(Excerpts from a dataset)
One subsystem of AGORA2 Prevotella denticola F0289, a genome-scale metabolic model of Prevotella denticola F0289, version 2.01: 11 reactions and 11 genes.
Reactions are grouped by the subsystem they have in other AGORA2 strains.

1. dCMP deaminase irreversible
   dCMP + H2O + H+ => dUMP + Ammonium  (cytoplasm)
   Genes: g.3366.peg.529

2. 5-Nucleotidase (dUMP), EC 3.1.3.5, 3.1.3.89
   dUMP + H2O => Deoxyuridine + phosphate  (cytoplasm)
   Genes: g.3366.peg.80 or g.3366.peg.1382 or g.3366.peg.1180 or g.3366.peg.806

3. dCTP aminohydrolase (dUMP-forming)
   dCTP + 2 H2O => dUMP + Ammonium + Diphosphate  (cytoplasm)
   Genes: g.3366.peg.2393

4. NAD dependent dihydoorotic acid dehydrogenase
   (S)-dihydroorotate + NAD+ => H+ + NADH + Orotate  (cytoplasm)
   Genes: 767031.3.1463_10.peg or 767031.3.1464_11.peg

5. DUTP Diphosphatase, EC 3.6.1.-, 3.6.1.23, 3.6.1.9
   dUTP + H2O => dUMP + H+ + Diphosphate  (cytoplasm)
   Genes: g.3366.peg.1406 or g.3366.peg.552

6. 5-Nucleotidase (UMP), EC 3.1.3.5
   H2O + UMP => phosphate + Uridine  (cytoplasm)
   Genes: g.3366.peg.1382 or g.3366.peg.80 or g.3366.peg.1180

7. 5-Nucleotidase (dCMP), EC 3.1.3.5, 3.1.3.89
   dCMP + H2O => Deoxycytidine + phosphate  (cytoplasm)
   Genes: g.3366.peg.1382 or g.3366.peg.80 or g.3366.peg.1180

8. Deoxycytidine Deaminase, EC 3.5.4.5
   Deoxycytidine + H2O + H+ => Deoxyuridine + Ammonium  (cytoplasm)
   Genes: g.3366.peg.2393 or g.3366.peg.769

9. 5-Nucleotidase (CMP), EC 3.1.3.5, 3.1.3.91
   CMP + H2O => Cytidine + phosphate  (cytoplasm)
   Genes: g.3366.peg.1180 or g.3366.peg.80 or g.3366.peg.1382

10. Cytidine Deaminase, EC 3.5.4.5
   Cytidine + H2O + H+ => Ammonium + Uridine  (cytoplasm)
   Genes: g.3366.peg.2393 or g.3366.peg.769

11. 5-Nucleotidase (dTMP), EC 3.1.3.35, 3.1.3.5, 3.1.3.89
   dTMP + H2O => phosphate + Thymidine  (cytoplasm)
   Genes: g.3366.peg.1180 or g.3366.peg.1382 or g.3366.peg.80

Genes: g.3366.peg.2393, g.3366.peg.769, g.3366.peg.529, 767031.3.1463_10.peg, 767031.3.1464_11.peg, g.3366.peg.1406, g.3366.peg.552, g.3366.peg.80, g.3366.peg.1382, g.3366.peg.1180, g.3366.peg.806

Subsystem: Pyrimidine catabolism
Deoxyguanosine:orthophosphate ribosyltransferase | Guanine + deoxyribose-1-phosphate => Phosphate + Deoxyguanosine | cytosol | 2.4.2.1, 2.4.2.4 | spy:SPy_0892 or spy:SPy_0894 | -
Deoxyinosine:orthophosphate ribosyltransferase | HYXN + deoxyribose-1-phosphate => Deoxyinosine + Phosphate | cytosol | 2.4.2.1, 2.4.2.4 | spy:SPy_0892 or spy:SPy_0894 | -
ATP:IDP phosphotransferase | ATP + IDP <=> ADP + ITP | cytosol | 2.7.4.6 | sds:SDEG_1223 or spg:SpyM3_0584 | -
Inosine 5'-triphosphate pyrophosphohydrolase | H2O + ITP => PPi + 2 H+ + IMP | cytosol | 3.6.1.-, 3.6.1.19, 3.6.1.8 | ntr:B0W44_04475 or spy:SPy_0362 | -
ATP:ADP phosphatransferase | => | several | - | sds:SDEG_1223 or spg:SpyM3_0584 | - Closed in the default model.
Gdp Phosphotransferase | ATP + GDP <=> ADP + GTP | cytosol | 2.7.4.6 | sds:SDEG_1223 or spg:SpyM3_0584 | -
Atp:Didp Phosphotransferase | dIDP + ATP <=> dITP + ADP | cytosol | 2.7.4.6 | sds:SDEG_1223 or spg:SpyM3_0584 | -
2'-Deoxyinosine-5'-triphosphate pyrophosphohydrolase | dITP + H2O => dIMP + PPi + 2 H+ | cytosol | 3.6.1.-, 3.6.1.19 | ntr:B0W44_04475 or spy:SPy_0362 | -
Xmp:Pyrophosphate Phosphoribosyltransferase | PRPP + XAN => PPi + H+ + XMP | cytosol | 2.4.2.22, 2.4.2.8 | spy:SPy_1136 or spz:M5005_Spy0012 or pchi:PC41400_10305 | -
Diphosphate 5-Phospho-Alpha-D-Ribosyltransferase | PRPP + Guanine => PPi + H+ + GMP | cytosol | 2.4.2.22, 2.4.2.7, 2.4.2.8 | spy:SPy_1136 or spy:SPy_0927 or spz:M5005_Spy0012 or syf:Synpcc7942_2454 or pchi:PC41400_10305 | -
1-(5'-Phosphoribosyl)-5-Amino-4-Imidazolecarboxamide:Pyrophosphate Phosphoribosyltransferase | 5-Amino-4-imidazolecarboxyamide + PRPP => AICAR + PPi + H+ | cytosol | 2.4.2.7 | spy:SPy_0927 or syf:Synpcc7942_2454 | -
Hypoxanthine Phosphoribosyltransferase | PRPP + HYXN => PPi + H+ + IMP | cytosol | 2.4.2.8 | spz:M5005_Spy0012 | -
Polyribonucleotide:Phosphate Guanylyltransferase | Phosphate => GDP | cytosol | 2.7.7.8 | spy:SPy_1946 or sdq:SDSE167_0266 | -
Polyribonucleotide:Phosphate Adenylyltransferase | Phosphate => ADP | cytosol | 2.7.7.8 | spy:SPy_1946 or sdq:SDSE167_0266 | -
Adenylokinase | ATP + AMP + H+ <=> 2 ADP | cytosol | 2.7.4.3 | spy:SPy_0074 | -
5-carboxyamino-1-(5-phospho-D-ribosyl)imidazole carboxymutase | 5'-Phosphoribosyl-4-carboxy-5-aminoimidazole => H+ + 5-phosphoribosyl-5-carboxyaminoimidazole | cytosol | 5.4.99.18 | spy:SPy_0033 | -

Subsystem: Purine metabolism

--

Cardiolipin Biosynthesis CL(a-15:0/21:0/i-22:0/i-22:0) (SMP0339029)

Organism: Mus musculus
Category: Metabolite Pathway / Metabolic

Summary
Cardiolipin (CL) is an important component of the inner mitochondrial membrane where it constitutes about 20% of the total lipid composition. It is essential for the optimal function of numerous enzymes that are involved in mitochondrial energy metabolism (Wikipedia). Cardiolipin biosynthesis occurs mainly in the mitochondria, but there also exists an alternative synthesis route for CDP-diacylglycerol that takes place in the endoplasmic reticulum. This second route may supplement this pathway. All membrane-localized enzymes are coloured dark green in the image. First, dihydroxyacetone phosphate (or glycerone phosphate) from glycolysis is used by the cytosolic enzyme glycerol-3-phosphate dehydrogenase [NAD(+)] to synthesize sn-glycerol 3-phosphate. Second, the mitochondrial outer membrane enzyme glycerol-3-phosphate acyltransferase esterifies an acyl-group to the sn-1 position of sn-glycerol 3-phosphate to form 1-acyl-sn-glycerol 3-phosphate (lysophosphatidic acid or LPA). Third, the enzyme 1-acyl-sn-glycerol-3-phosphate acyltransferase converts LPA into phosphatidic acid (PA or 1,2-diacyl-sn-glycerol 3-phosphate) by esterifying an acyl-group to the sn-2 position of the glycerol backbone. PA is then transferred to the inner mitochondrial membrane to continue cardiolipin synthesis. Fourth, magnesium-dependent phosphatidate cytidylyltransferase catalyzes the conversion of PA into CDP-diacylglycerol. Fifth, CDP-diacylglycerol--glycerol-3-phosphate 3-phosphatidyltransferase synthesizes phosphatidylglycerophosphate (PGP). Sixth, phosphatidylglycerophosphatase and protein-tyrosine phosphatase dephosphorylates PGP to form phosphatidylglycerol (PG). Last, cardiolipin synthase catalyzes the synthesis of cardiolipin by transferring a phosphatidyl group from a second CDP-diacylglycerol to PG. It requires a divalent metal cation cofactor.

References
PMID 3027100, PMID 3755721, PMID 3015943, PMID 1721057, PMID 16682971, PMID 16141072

---

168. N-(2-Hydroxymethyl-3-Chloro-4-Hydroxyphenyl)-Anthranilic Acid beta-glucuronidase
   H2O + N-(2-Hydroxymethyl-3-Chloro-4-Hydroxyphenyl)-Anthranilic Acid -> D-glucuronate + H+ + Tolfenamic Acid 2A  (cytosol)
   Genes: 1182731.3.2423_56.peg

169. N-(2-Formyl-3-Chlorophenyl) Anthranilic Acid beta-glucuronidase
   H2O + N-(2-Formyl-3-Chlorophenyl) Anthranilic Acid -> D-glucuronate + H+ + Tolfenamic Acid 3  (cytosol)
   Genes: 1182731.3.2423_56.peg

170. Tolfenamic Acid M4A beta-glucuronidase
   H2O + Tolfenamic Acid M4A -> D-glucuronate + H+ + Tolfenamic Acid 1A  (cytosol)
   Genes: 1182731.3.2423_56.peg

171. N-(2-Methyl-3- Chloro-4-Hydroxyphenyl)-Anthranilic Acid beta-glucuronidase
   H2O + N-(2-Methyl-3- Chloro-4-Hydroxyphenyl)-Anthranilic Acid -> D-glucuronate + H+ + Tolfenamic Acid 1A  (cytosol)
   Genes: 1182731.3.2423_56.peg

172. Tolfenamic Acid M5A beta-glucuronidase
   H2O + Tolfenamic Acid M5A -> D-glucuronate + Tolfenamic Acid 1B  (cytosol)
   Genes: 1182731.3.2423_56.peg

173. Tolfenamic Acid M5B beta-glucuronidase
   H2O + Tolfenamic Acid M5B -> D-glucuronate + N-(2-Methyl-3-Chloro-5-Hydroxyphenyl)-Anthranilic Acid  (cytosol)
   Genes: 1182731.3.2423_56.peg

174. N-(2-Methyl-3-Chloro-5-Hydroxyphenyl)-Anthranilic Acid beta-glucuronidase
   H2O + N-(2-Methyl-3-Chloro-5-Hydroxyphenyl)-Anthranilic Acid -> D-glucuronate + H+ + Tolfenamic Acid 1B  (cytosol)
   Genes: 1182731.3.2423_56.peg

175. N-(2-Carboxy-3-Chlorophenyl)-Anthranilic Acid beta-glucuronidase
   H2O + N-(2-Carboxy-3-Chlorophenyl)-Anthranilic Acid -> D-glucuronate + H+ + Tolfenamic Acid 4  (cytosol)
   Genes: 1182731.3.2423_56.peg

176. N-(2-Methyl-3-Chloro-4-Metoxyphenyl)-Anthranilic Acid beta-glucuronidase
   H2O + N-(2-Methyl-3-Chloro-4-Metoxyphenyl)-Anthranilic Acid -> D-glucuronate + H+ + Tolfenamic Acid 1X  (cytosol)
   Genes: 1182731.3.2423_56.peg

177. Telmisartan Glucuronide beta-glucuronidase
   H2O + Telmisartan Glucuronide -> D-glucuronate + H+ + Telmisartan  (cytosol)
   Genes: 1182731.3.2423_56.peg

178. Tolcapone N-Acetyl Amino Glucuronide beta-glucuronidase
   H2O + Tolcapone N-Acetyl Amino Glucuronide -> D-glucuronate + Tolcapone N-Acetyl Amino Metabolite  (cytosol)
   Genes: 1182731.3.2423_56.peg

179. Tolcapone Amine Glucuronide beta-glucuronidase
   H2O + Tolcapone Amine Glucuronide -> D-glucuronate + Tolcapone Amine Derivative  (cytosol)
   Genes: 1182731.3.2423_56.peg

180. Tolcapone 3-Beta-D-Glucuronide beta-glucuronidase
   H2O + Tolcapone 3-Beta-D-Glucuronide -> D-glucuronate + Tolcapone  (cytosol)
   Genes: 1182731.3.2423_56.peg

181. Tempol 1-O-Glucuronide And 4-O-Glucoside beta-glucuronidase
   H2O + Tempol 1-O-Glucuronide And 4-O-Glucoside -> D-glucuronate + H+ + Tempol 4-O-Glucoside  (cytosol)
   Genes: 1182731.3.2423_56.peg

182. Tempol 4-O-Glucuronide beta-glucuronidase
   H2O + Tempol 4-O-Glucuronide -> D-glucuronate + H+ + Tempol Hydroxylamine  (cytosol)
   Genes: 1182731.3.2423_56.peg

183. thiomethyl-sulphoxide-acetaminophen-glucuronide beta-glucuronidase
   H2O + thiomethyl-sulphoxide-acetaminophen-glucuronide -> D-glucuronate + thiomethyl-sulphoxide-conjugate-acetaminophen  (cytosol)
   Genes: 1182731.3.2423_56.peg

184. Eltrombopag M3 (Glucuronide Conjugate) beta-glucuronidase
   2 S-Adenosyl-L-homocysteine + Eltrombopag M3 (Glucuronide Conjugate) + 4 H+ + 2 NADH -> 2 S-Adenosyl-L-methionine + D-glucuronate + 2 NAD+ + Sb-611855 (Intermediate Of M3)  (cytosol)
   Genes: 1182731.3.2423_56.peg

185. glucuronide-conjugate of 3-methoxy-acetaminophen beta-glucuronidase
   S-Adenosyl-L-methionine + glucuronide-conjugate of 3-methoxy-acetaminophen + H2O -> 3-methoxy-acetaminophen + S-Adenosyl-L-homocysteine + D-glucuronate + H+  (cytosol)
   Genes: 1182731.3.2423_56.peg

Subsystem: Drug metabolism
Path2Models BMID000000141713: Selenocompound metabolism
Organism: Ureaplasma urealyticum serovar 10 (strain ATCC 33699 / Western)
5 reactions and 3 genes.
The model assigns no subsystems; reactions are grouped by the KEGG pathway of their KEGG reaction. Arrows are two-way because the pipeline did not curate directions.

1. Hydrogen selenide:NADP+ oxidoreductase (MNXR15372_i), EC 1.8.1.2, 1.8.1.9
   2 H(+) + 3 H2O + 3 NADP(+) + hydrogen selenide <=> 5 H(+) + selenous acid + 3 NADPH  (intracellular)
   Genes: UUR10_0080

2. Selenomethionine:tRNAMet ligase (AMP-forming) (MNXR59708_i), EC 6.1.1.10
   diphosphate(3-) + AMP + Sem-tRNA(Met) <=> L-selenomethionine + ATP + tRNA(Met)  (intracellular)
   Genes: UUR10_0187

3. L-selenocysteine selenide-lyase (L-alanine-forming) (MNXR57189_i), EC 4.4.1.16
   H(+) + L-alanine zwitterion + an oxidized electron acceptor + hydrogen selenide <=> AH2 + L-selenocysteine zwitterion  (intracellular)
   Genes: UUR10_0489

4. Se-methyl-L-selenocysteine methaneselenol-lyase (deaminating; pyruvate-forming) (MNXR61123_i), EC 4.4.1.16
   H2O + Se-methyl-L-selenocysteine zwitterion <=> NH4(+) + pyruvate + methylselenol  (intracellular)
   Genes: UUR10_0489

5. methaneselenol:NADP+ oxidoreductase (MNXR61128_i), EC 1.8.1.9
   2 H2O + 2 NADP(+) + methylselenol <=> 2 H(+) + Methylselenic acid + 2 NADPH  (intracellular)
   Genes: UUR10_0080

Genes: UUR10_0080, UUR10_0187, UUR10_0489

Activity - Transcribe, exactly and without additions, the lines of the records above, beginning with the line that contains "Polyribonucleotide:Phosphate Adenylyltransferase |" and ending with the line that contains "Subsystem: Purine metabolism", both included.

Your solution -
Polyribonucleotide:Phosphate Adenylyltransferase | Phosphate => ADP | cytosol | 2.7.7.8 | spy:SPy_1946 or sdq:SDSE167_0266 | -
Adenylokinase | ATP + AMP + H+ <=> 2 ADP | cytosol | 2.7.4.3 | spy:SPy_0074 | -
5-carboxyamino-1-(5-phospho-D-ribosyl)imidazole carboxymutase | 5'-Phosphoribosyl-4-carboxy-5-aminoimidazole => H+ + 5-phosphoribosyl-5-carboxyaminoimidazole | cytosol | 5.4.99.18 | spy:SPy_0033 | -

Subsystem: Purine metabolism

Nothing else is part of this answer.